Yo pienso que la Teoría de Todo, el máximo conocimiento físico, y por lo tanto moral, ya que mental, la manipulación última de nuestra realidad para cambiarla, de nuestro destino para cambiarlo a su forma definitiva (siempre a mejor los caminos que la mente abre, y, sobre todo, cuando ya no sea posible que deriven en cosas inútiles o nuevas zancadillas para nuestra marcha hacia la esencia última-primera de lo que somos) , está al alcance de la mente humana desde Maxwell. En aquella exaltación que sintieron Gunnar Nordstrom o Theodor Kaluza, cuando, abriéndose a otra realidad, la de una dimensionalidad distinta para el mundo, contemplaron por primera vez la unificación de las fuerzas.

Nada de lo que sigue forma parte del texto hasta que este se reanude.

A KEGG organism pathway
Organism: Burkholderia pseudomallei A79A (Prokaryotes > Bacteria > Betaproteobacteria > Burkholderia)

Reaction sequence 1:
(1) L-Glutamate => 4-Aminobutanoate. Reaction R00261. No gene of this genome is placed on this step.
(2) 4-Aminobutanoate <=> Succinate semialdehyde. 4-Aminobutanoate + 2-Oxoglutarate <=> Succinate semialdehyde + L-Glutamate (R01648, EC 2.6.1.19). Catalysed by 4-aminobutyrate aminotransferase: gabT (X996_4841).
(3) Succinate semialdehyde => Succinate. Succinate semialdehyde + NAD+ + H2O <=> Succinate + NADH + H+ (R00713, EC 1.2.1.16). Catalysed by succinate-semialdehyde dehydrogenase / glutarate-semialdehyde dehydrogenase: gabD (X996_2364), gabD (X996_4842). Alternatively: Succinate semialdehyde + NADP+ + H2O <=> Succinate + NADPH + H+ (R00714, EC 1.2.1.16, 1.2.1.79). Catalysed by succinate-semialdehyde dehydrogenase / glutarate-semialdehyde dehydrogenase: gabD.

Further reactions:
L-Glutamate <=> Ammonia + 2-Oxoglutarate. L-Glutamate + NAD+ + H2O <=> 2-Oxoglutarate + Ammonia + NADH + H+ (R00243, EC 1.4.1.3). Catalysed by glutamate dehydrogenase (NAD(P)+): X996_1230.
L-Glutamate <=> Ammonia + 2-Oxoglutarate. L-Glutamate + NADP+ + H2O <=> 2-Oxoglutarate + Ammonia + NADPH + H+ (R00248, EC 1.4.1.13, 1.4.1.3). Catalysed by glutamate dehydrogenase (NAD(P)+): X996_1230; glutamate synthase (NADPH) large chain: X996_961; glutamate synthase (NADPH) small chain: gltD (X996_962).
L-Glutamine + 2-Oxoglutarate => L-Glutamate. 2 L-Glutamate + NADP+ <=> L-Glutamine + 2-Oxoglutarate + NADPH + H+ (R00114, EC 1.4.1.13). Catalysed by glutamate synthase (NADPH) large chain: X996_961; glutamate synthase (NADPH) small chain: gltD.
L-Glutamate => L-Glutamine. ATP + L-Glutamate + Ammonia <=> ADP + Orthophosphate + L-Glutamine (R00253, EC 6.3.1.2). Catalysed by glutamine synthetase: X996_4631, X996_1829, glnA (X996_1848).
L-Glutamine => Ammonia + L-Glutamate. L-Glutamine + H2O <=> L-Glutamate + Ammonia (R00256, EC 3.5.1.2, 6.3.5.5). Catalysed by glutaminase: glsA (X996_3808); carbamoyl-phosphate synthase large subunit: carB (X996_2853); carbamoyl-phosphate synthase small subunit: carA (X996_2855).
L-Glutamine => Carbamoyl phosphate. 2 ATP + L-Glutamine + HCO3- + H2O <=> 2 ADP + Orthophosphate + L-Glutamate + Carbamoyl phosphate (R00575, EC 6.3.5.5). Catalysed by carbamoyl-phosphate synthase large subunit: carB; carbamoyl-phosphate synthase small subunit: carA.
L-Glutamine => D-Glucosamine 6-phosphate. L-Glutamine + D-Fructose 6-phosphate <=> L-Glutamate + D-Glucosamine 6-phosphate (R00768, EC 2.6.1.16). Catalysed by glutamine---fructose-6-phosphate transaminase (isomerizing): glmS (X996_395), X996_180, glmS (X996_5519), glmS (X996_2896).
L-Glutamine => 5-Phosphoribosylamine. 5-Phosphoribosylamine + Diphosphate + L-Glutamate <=> L-Glutamine + 5-Phospho-alpha-D-ribose 1-diphosphate + H2O (R01072, EC 2.4.2.14). Catalysed by amidophosphoribosyltransferase: purF (X996_5855).
(S)-1-Pyrroline-5-carboxylate <=> L-Glutamate. (S)-1-Pyrroline-5-carboxylate + NAD+ + 2 H2O <=> L-Glutamate + NADH + H+ (R00707, EC 1.2.1.88). Catalysed by RHH-type transcriptional regulator, proline utilization regulon repressor / proline dehydrogenase / delta 1-pyrroline-5-carboxylate dehydrogenase: X996_722.
(S)-1-Pyrroline-5-carboxylate <=> L-Glutamate. (S)-1-Pyrroline-5-carboxylate + NADP+ + 2 H2O <=> L-Glutamate + NADPH + H+ (R00708, EC 1.2.1.88). Catalysed by RHH-type transcriptional regulator, proline utilization regulon repressor / proline dehydrogenase / delta 1-pyrroline-5-carboxylate dehydrogenase: X996_722.
L-Alanine <=> Pyruvate. L-Alanine + 2-Oxoglutarate <=> Pyruvate + L-Glutamate (R00258, EC 2.6.1.2). Catalysed by alanine-synthesizing transaminase: X996_2182.
Pyruvate => L-Alanine. L-Alanine + NAD+ + H2O <=> Pyruvate + Ammonia + NADH + H+ (R00396, EC 1.4.1.1). Catalysed by alanine dehydrogenase: ald (X996_4289).
L-Aspartate => Oxaloacetate. L-Aspartate + H2O + Oxygen <=> Oxaloacetate + Ammonia + Hydrogen peroxide (R00357, EC 1.4.3.16). Catalysed by L-aspartate oxidase: nadB (X996_3284).
L-Asparagine => L-Aspartate. L-Asparagine + H2O <=> L-Aspartate + Ammonia (R00485, EC 3.5.1.1). Catalysed by L-asparaginase: ansA (X996_5458), ansA (X996_2153); L-asparaginase / beta-aspartyl-peptidase: iaaA (X996_4519).
L-Aspartate <=> L-Asparagine. ATP + L-Aspartate + L-Glutamine + H2O <=> AMP + Diphosphate + L-Asparagine + L-Glutamate (R00578, EC 6.3.5.4). Catalysed by asparagine synthase (glutamine-hydrolysing): asnB (X996_18), asnB (X996_4967), asnB (X996_3859).
L-Aspartate => N6-(1,2-Dicarboxyethyl)-AMP. GTP + IMP + L-Aspartate <=> GDP + Orthophosphate + N6-(1,2-Dicarboxyethyl)-AMP (R01135, EC 6.3.4.4). Catalysed by adenylosuccinate synthase: purA (X996_2230).
N6-(1,2-Dicarboxyethyl)-AMP => Fumarate. N6-(1,2-Dicarboxyethyl)-AMP <=> Fumarate + AMP (R01083, EC 4.3.2.2). Catalysed by adenylosuccinate lyase: purB (X996_1227).
L-Aspartate => N-Carbamoyl-L-aspartate. Carbamoyl phosphate + L-Aspartate <=> Orthophosphate + N-Carbamoyl-L-aspartate (R01397, EC 2.1.3.2). Catalysed by aspartate carbamoyltransferase catalytic subunit: pyrB (X996_1470), pyrB (X996_4406).
L-Aspartate => N-(L-Arginino)succinate. ATP + L-Citrulline + L-Aspartate <=> AMP + Diphosphate + N-(L-Arginino)succinate (R01954, EC 6.3.4.5). Catalysed by argininosuccinate synthase: argG (X996_409), argG (X996_2436).
N-(L-Arginino)succinate => Fumarate. N-(L-Arginino)succinate <=> Fumarate + L-Arginine (R01086, EC 4.3.2.1). Catalysed by argininosuccinate lyase: argH (X996_3194), X996_2430, argH (X996_2435), X996_1953.

Name of this pathway: Alanine, aspartate and glutamate metabolism - Burkholderia pseudomallei A79A
KEGG pathway bpso00250
Class: Metabolism > Amino acid metabolism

Aunque, “Nada hay imposible; caminos hay que conducen a todo. Si poseyéramos voluntad suficiente, contaríamos siempre con suficientes medios”, yo debiera repetirme esto, o traerlo arriba del estado de ánimo en vez de sentirlo como poso, peso allá en la conciencia que no nos permite rendirnos en esos momentos cuando sería lo único que quisiéramos; yo debería repetírmelo, mucho, mucho más.
Y abrir aquella ventana famosa desde la que se dijo “Estos son mis poderes”, para exclamar: ¡Estos son mis suficientes medios! No lo puedo decir más alto; pero puedo repetirlo más veces.

Ahora, ahora lo repetiré en alguno de mis diarios.
¿La Teoría del Todo?
¿El último escalón de nuestro conocimiento físico por fin alcanzado?
¿Cómo es, de qué se viste, si es que se viste de algo, la realidad física última, eso que no será otra cosa que realidad espiritual-mental? Onda que ya no necesitará de dualidad alguna con la partícula, ni de ningún otro entramado esquizofrénico -confusión macroscópica-microscópica- la realidad; ¡ni de principios de exclusión, ni de incertidumbre!
¿Y han de ser matemáticas, o expresarse así, todas estas “lujurias” o lujos que predigo, cuando por Godel sabemos que la matemática es esa ciencia de las inseguridades, de la incompletitud, ¡y es lo mejor que pueda decirse de ella!, pues así deviene en algo como la palabra? Todos esos sonidos, más o menos música, para espantar al silencio, ese inexistente “imposible” que decidieron pactar o decretar un duque francés y un carpintero-pescador de Galilea.

Sin necesidad de CERN, contaríamos para ello con suficientes medios, sólo con que desplegásemos la voluntad para comprender que hay algo en lo electromagnético, el mejor de los candidatos para ponernos en contacto con un mundo dimensional distinto, con un muy distinto estado de todos los cuerpos materiales y de todas las ondas que los unen, comunican, unifican; que hay algo en lo electromagnético que se nos escapa…
¿Ese poder de diseñar la onda, extraerla, del principio o fin del mundo que conocemos, pues "realidad" sería ya otra cosa? Cosa tan imaginada por tantos, que convendría que fuese tomando ya un cuerpo unificador. Ahí donde la creatividad legítima unifica arte y ciencia en aquel solo busto, que en Grecia se llamó filosofía o ahora, y desde el mismo Renacimiento, conocemos con la expresión, tan fea y tan insultante para la mujer, de "hombre renacentista".... Mujercita mía, tú que tienes cabeza para todo. ¿Quién no te quiso pensando? ¿Aquellos a los que, como a la serpiente, pisarás la cabeza?